If video stores were still a thing, The Silence would sit on shelves hoping to trick people into a rental. In the halcyon days of yesteryear, low-budget cult fave the Asylum would have produced The Silence. Instead, it’s masquerading as a Netflix release. It is the Transmorphers to A Quiet Place’s Transformers.
Both movies share a premise and it’s impossible to not think of A Quiet Place while watching The Silence. I think A Quiet Place is mediocre at best, but it comes out looking like a masterpiece in this comparison. The Silence is a thoroughly bad movie that will make you wish you were watching something else. It’s a horror movie that generates minimal tension and provokes no emotional reaction. It flails about with occasional bursts of loud noises and violence, just like the mutant bat creatures in the movie.

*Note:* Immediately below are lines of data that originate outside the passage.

Operon: pqiABC
Species: Escherichia coli K-12 MG1655
Database: RegulonDB 14.5
Location: 1012001-1015459, forward strand
Promoter sequences: the transcription start is the capital letter

Genes in order:
1. pqiA (b0950): intermembrane transport protein PqiA
2. pqiB (b0951): intermembrane transport protein PqiB
3. pqiC (b0952): intermembrane transport lipoprotein PqiC

Transcription units:
- pqiC. Weak evidence.
- pqiA, pqiB, pqiC, from promoter pqiAp (sigma38), start -342 from pqiA, sequence gaagccgccgcggcaaaagcagaaactgtaaaacgcagcagtagcaaactaagctataaaTtgcagcgcgaactggagcag. Strong evidence, PMID 27795327, 8899708.
- pqiA, pqiB, pqiC, from promoter pqiAp3 (sigma38), start -335 from pqiA, sequence ccgcggcaaaagcagaaactgtaaaacgcagcagtagcaaactaagctataaattgcagcGcgaactggagcagctaccgc; activated by SoxS, MarA. Strong evidence, PMID 27795327, 8899708.
- pqiA, pqiB, pqiC, from promoter pqiAp1 (sigma70), start -335 from pqiA, sequence ccgcggcaaaagcagaaactgtaaaacgcagcagtagcaaactaagctataaattgcagcGcgaactggagcagctaccgc; activated by MarA, SoxS. Strong evidence, PMID 27795327, 8899708.
- pqiA, pqiB, pqiC, from promoter pqiAp2 (sigma70), start -342 from pqiA, sequence gaagccgccgcggcaaaagcagaaactgtaaaacgcagcagtagcaaactaagctataaaTtgcagcgcgaactggagcag. Strong evidence, PMID 27795327, 8899708.
Glycolysis/Gluconeogenesis in Trypanosoma cruzi Dm28c
Subsystem of iIS312_Amastigote, a genome-scale metabolic model of Trypanosoma cruzi Dm28c. It holds 29 reactions and 30 genes.

1. Glycerolkinase(reversible),glycosome
   ATP C10H12N5O13P3 + Glycerol <-> ADP C10H12N5O10P2 + Glycerol 3-phosphate + H+  (peroxisome/glyoxysome)
   Genes: TCDM_00189

2. Enolase, EC 4.2.1.11
   D-Glycerate 2-phosphate <-> H2O + Phosphoenolpyruvate  (cytosol)
   Genes: TCDM_02738 or TCDM_04067

3. Pyruvate kinase, EC 2.7.1.40
   ADP C10H12N5O10P2 + H+ + Phosphoenolpyruvate -> ATP C10H12N5O13P3 + Pyruvate  (cytosol)
   Genes: TCDM_00417 Closed in the default model.

4. Fumarase, EC 4.2.1.2
   Fumarate + H2O <-> L-Malate  (cytosol)
   Genes: TCDM_00874

5. Fumaratereductase,nad,glycosome
   Fumarate + H+ + NADH <-> NAD+ + Succinate  (peroxisome/glyoxysome)
   Genes: TCDM_07892

6. Phosphoglycerate mutase, EC 5.4.2.1, 5.4.2.11, 5.4.2.12
   D-Glycerate 2-phosphate <-> 3-Phospho-D-glycerate  (cytosol)
   Genes: TCDM_02244 or TCDM_09487 or TCDM_05955

7. Phosphoglycerate kinase, EC 2.7.2.3
   3-Phospho-D-glycerate + ATP C10H12N5O13P3 <-> 3-Phospho-D-glyceroyl phosphate + ADP C10H12N5O10P2  (cytosol)
   Genes: TCDM_02085 or TCDM_04469

8. Glycerol-3-phosphate dehydrogenase (FAD), mitochondrial, EC 1.1.99.5
   FAD [mitochondria] + Glycerol 3-phosphate [cytosol] -> Dihydroxyacetone phosphate [cytosol] + FADH2 [mitochondria]
   Genes: TCDM_01026

9. Glucose-6-phosphateisomerase,glycosome
   Alpha-D-glucose 6 phosphate <-> Beta D glucose 6 phosphate C6H11O9P  (peroxisome/glyoxysome)
   Genes: TCDM_05039

10. Glucose-6-phosphateisomerase,glycosome
   Beta D glucose 6 phosphate C6H11O9P <-> D-Fructose 6-phosphate  (peroxisome/glyoxysome)
   Genes: TCDM_05039

11. Phosphofructokinase,glycosome
   ATP C10H12N5O13P3 + D-Fructose 6-phosphate -> ADP C10H12N5O10P2 + D-Fructose 1,6-bisphosphate + H+  (peroxisome/glyoxysome)
   Genes: TCDM_00278

12. Fructosebisphosphatase,glycosomal
   D-Fructose 1,6-bisphosphate + H2O -> D-Fructose 6-phosphate + Phosphate  (peroxisome/glyoxysome)
   Genes: TCDM_05648

13. Glucose-6-phosphateisomerase,glycosome
   Alpha-D-glucose 6 phosphate <-> D-Fructose 6-phosphate  (peroxisome/glyoxysome)
   Genes: TCDM_05039

14. Fructose-bisphosphatealdolase,glycosome
   D-Fructose 1,6-bisphosphate <-> Dihydroxyacetone phosphate + Glyceraldehyde 3-phosphate  (peroxisome/glyoxysome)
   Genes: TCDM_01107

15. Triose-phosphateisomerase,glycosome
   Dihydroxyacetone phosphate <-> Glyceraldehyde 3-phosphate  (peroxisome/glyoxysome)
   Genes: TCDM_00802

16. Glyceraldehyde-3-phosphatedehydrogenase,glycosome
   Glyceraldehyde 3-phosphate + NAD+ + Phosphate <-> 3-Phospho-D-glyceroyl phosphate + H+ + NADH  (peroxisome/glyoxysome)
   Genes: TCDM_02134 or TCDM_07514 or TCDM_12034 or TCDM_13011

17. Phosphoglyceratekinase
   3-Phospho-D-glyceroyl phosphate + ADP C10H12N5O10P2 <-> 3-Phospho-D-glycerate + ATP C10H12N5O13P3  (peroxisome/glyoxysome)
   Genes: TCDM_14526

18. Sn-Glycerol-3-phosphate:NAD+ 2-oxidoreductase Glycerophospholipid metabolism EC:1.1.1.8, EC 1.1.1.94
   Dihydroxyacetone phosphate + H+ + NADH -> Glycerol 3-phosphate + NAD+  (peroxisome/glyoxysome)
   Genes: TCDM_07435

19. Aldose1epimerase-likeprotein
   A DASH D DASH glucose c <-> B DASH D DASH glucose c  (peroxisome/glyoxysome)
   Genes: TCDM_08335

20. Glucokinase
   ATP C10H12N5O13P3 + B DASH D DASH glucose c -> ADP C10H12N5O10P2 + Beta D glucose 6 phosphate C6H11O9P + H+  (peroxisome/glyoxysome)
   Genes: TCDM_06590

21. Pyruvate,phosphatedikinase.,glycosome
   ATP C10H12N5O13P3 + Phosphate + Pyruvate -> AMP C10H12N5O7P + H+ + Phosphoenolpyruvate + Diphosphate  (peroxisome/glyoxysome)
   Genes: TCDM_00696 Closed in the default model.

22. Phosphoenolpyruvatecarboxykinase,atp
   ATP C10H12N5O13P3 + Oxaloacetate <-> ADP C10H12N5O10P2 + CO2 + Phosphoenolpyruvate  (peroxisome/glyoxysome)
   Genes: TCDM_05454

23. Hexokinase(D-glucose:ATP)
   A DASH D DASH glucose c + ATP C10H12N5O13P3 -> ADP C10H12N5O10P2 + Alpha-D-glucose 6 phosphate + H+  (cytosol)
   Genes: TCDM_04644

24. Glucose-6-phosphateisomerase,glycosome
   Alpha-D-glucose 6 phosphate <-> D-Fructose 6-phosphate  (cytosol)
   Genes: TCDM_05039

25. Glucose 6 phosphate isomerase, EC 5.3.1.9
   Beta D glucose 6 phosphate C6H11O9P <-> D-Fructose 6-phosphate  (cytosol)
   Genes: TCDM_05039

26. Glucose-6-phosphate isomerase, EC 5.3.1.9, 5.1.3.15
   Alpha-D-glucose 6 phosphate <-> Beta D glucose 6 phosphate C6H11O9P  (cytosol)
   Genes: TCDM_05039

27. Fructose-bisphosphatase, EC 3.1.3.11
   D-Fructose 1,6-bisphosphate + H2O -> D-Fructose 6-phosphate + Phosphate  (cytosol)
   Genes: TCDM_05648

28. Fumarase,glycosome
   Fumarate + H2O <-> L-Malate  (peroxisome/glyoxysome)
   Genes: TCDM_00874

29. Malate dehydrogenase  peroxisomal, EC 1.1.1.37, 1.1.1.299
   L-Malate + NAD+ <-> H+ + NADH + Oxaloacetate  (peroxisome/glyoxysome)
   Genes: TCDM_04026 or TCDM_10378
EC 1.5.1.43, carboxynorspermidine synthase (SABIO-RK enzyme)
Class: Oxidoreductases > Acting on the CH-NH group of donors > With NAD(+) or NADP(+) as acceptor

Reactions measured:
- H+ + NADPH + L-Aspartate 4-semialdehyde + 1,3-Diaminopropane <-> H2O + NADP+ + Carboxynorspermidine
- NADH + H+ + L-Aspartate 4-semialdehyde + 1,3-Diaminopropane <-> NAD+ + H2O + Carboxynorspermidine
# HRR25

Organism: Saccharomyces cerevisiae S288C
Source: Gene Ontology annotations (SGD)

Targets (5):
- MAM1 (S000000908), Mam1p: target of protein serine/threonine kinase activity, mutant phenotype, PMID 16990132
- REC8 (S000006211), Rec8p: target of protein serine/threonine kinase activity, mutant phenotype, PMID 16990132
- SEC23 (S000006385), GTPase-activating protein SEC23: target of protein serine/threonine kinase activity, direct assay, PMID 21532587
- IKI3 (S000004376), Elongator subunit IKI3: target of protein serine/threonine kinase activity, direct assay, PMID 25569479
- HRR25 (S000006125), serine/threonine protein kinase HRR25: target of protein tyrosine kinase activity, direct assay, PMID 7803855

Regulator gene: S000006125, serine/threonine protein kinase HRR25
Organism: Homo sapiens

Complexes listed under this subunit:
1. [this subunit] x2 [PDB; PDB:7sa9, PDB:8vrs]

Subunit: MUC16
Pathways of serine metabolism in mammals
Resurgence of Serine: An Often Neglected but Indispensable Amino Acid. Satish C. Kalhan, et al. J Biol Chem. 2012 Jun 8;287(24):19786-19791. PMC3370164, F1

Pathways of serine metabolism in mammals. The pathways for the synthesis and metabolic fate of serine are shown. The intermediates in the pathways shown in blue are involved in the synthesis of serine, either from glucose via glycolysis or from the triose phosphate pool, where carbon is generated from citric acid cycle intermediates. The latter pathway involves PEPCK (step 1), which is a major cataplerotic enzyme in the synthesis of serine. The conversion of 3-phosphoglycerate to phosphohydroxypyruvate is catalyzed by the enzyme 3-phosphoglycerate dehydrogenase (step 2). The final steps in the synthesis of serine involve the transamination of phosphohydroxypyruvate to l-phosphoserine (step 3) and the conversion of l-phosphoserine into serine by phosphoserine phosphatase (step 4). The pathway involved in methyl group transfer is shown by the red arrows, and the transsulfuration pathway is shown in orange. OAA, oxalacetate; PEP, phosphoenolpyruvate; MS, methionine synthase; SAM, S-adenosylmethionine; SAH, S-adenosylhomocysteine; CβS, cystathionine β-synthase; CγL, cystathionine γ-lyase.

An unfortunate number of people will probably be sucked into The Silence by Netflix’s algorithms. The movie stars Stanley Tucci and Kiernan Shipka. They’re good enough to lend The Silence more credibility than it deserves.
RELEASE DATE: 4/10/2019
DIRECTOR: John R. Leonetti
After an outbreak of mysterious bat-like creatures threatens humanity, the key to survival is adaptability.
The movie opens with a dark and visually murky cave exploration that accidentally unleashes a swarm of huge bats. We go from 1,000 feet below the Appalachian Trail to northern New York, where our protagonists, the Andrews family, live. We have Ally (Shipka), 16 years old and three years removed from a car accident that left her deaf. She lives with her mom, dad, and brother. The mom and brother are mostly irrelevant, as the story is really about Ally and her dad, Hugh (Tucci). The family members are forced to leave their home when the bat creatures, called “vesps,” begin attacking major metropolitan areas. As bats do, even ones as jacked-up as these, they hunt by sound. Allegedly, vesps have extra sensitive hearing, but that proves to be malleable to meet the plot’s needs.
I cannot stress enough how dopey The Silence is. There’s a scene, once everyone knows they need to be quiet, where Ally talks to her boyfriend via an iPad with the sound on. There are multiple scenes that feature sacrifices of some kind that play out in slow motion, for dramatic effect. Readers, I howled at one of those scenes.
There is nothing substantive in the story, and whenever the film swings for raw emotion, it whiffs. The Andrews family runs from place to place, losing a few people along the way, but the core members keep surviving in spite of their own actions. In a scene at an abandoned store, Ally draws the vesps’ attention, but they inexplicably do nothing.
Tucci and Shipka can’t help but to pop on-screen. However, they aren’t good enough to mask any of the screenplay’s deficiencies, only highlight them. Other actors don’t fare as well, like John Corbett, who plays family friend Glenn. There’s a term in sports for when a player avoids a potentially violent situation, which results in the opponent scoring. You may see a receiver ease up on a play over the middle to avoid being crushed by a linebacker. It’s called a “business decision,” and Corbett makes one here. Glenn’s brief run in the film ends when he gives himself up for the good of his friends. Corbett’s performance is blasé to the point that it looks like the actor is cutting bait on the movie. It’s another funny moment in a film that never aims for a laugh.
For its first hour, The Silence feels like the prologue skipped over in A Quiet Place. Then a cult shows up. It’s a development so ludicrous and full of buffoonery that I was mad the cult members didn’t show up earlier. I won’t say more because anyone who reads this review and still wants to watch the movie should get to enjoy its poppycock third act as much as I did.
Directed by John R. Leonetti from a script credited to Carey and Shane Van Dyke, based on Tim Lebbon’s novel, The Silence is a miserable way to spend 90 minutes. The film hones in on the idea of adaptability as a key theme. It’s thin on its own and becomes thinner as the movie struggles to explore it in a meaningful way. The Silence grasps for the notion of parental fear that provides the dramatic backbone of A Quiet Place. It comes up empty-handed because the film is dramatically and emotionally inert. It’s always an odd feeling to watch a post-apocalyptic movie and not care if the people survive, yet here we are. I can’t wait to forget about the movie.
If you want to watch something with Shipka, Netflix has Sabrina and Mad Men. If you want more Tucci, and who doesn’t, he’s in a ton of other movies. But if you want an elite recommendation, switch over to Amazon Prime and watch the Shipka-starring The Blackcoat’s Daughter. Or A Quiet Place, which just landed on Prime and Hulu.
Just stay away from The Silence, OK?